Whether the Supreme Court would attempt to hold its regular session the first week in October, at Great Barrington, was a point on which there was a diversity of opinion. Before adjourning at Springfield, it had indeed passed resolutions that it would not be expedient to go to Berkshire, but it was loudly declared by many that this was a mere trick to put the people off their guard, and prevent their assembling in arms to stop the proceedings. Accordingly, when the time came, although the justices did not put in an appearance, a mob of several hundred men did, and a very ugly mob it turned out to be, in fact the worst hitherto in the entire course of the insurrection. Finding no court to stop, and the empty jail affording no opportunity for another jail delivery, the crowd, after loafing around town for a while and getting thirsty, began to break into houses to get liquor. A beginning once made, this was found to be such an amusing recreation that it was gone into generally, and when liquor could not be found the men contented themselves with appropriating other articles. The fun growing fast and furious, they next began to hustle and stone prominent citizens known to be friendly to the courts, as well as such as objected to having their houses entered and gutted. When their victims broke away from them and fled, being too drunk to overtake them it was quite natural that they should fire their muskets after them, and if the bullets did not generally hit their marks it was merely because the hands of the marksmen were as unsteady as their legs. Some of the most prominent citizens of Great Barrington passed the day hid in outhouses and garrets, while others, mounted on fleet steeds, escaped amid a peltering of bullets, and took refuge in neighboring towns, some going as far as Pittsfield before they halted.
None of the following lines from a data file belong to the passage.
Organism: Ruminococcus albus 7 DSM 20455, genome GCF_000179635.2 (Clostridia); 7 of 13 orthologous groups of one pathway present.

- PanB, Ketopantoate hydroxymethyltransferase (COG0413; EC 2.1.2.11): RUMAL_RS12830 (WP_013499137.1, 279 aa)
- PanE, Ketopantoate reductase (COG1893; EC 1.1.1.169): RUMAL_RS01140 (WP_013496976.1, 319 aa)
- PanD, Aspartate 1-decarboxylase (COG0853; EC 4.1.1.11): RUMAL_RS12840 (WP_013499139.1, 128 aa)
- PanC, Pantothenate synthetase (pantoate--beta-alanine ligase, AMP-forming) (COG0414; EC 6.3.2.1): RUMAL_RS12835 (WP_013499138.1, 282 aa)
- CoaBC, Phosphopantothenoylcysteine synthetase (COG0452; EC 4.1.1.36;EC 6.3.2.5): RUMAL_RS05110 (WP_028504284.1, 395 aa)
- CoaD, Phosphopantetheine adenylyltransferase (COG0669; EC 2.7.7.3): RUMAL_RS18875 (WP_013483695.1, 171 aa)
- CoaE, Dephospho-CoA kinase (COG0237; EC 2.7.1.24): RUMAL_RS20170 (WP_013483929.1, 205 aa)
Not found in this genome: GadA (COG0076), aPPS (COG1701), CoaA (COG1072), PanK (COG5146), PoK (COG1829), CAB4 (COG1019)

Pathway or system: Pantothenate/CoA biosynthesis.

Squire Sedgwick chanced to be at Great Barrington, that day, at the house of his brother-in-law, Justice Dwight. As a lawyer, an aristocrat, and a member of the detested State Senate, he not only shared the general unpopularity of those classes, but as prosecuting attorney for the county, was in particularly evil odor with the lewd fellows of the baser sort, who were to-day on the rampage. When the uproar was at its height, word got around that he was in town, and immediately the mob dropped whatever was in hand, and rushed in a body toward Dwight's house. As they came in sight of the house a servant was holding Sedgwick's gray by the bridle before the gate. Fearing that their prey might yet escape them, the crowd burst into a run, brandishing cudgels, guns and pitchforks, and yelling, “Kill him,” “Hang him,” “Shoot him.” They were not fifty yards away when Sedgwick came out and deliberately mounted his horse. The beast was a good one, and the distance was enough to make his rider's escape perfectly secure. But instead of galloping off, Sedgwick turned his horse's head toward the onrushing, hooting multitude, and rode at a gentle trot directly toward them. It seemed like madness, but the effect fully justified the cool daring that had prompted the action. With the first forward step of the animal, the moment the rider's intention became evident, the mob stopped dead, and the uproar of execrations gave place to a silence of perfect astonishment, in which you could have heard the swish of a bird's wing. As the horse's head touched the line of men, they slunk aside as if they knew not what they did, their eyes falling abashed before Sedgwick's quiet glance and air, as devoid of a trace of fear as it was of ostentatious defiance. The calm, unquestioning assumption that no one would presume to stop him, was a moral force which paralyzed the arm of the most reckless ruffian in the crowd. And so, checking his horse when he would have gone faster, his features as composed as if he were sitting in the Senate, and his bearing as cool and matter of course as if he were on a promenade, he rode through the mob, and had passed out of musket shot by the time the demoralized ruffians had begun to accuse each other of cowardice, and each one to explain what he would have done if he had been in somebody else's place, or would do again.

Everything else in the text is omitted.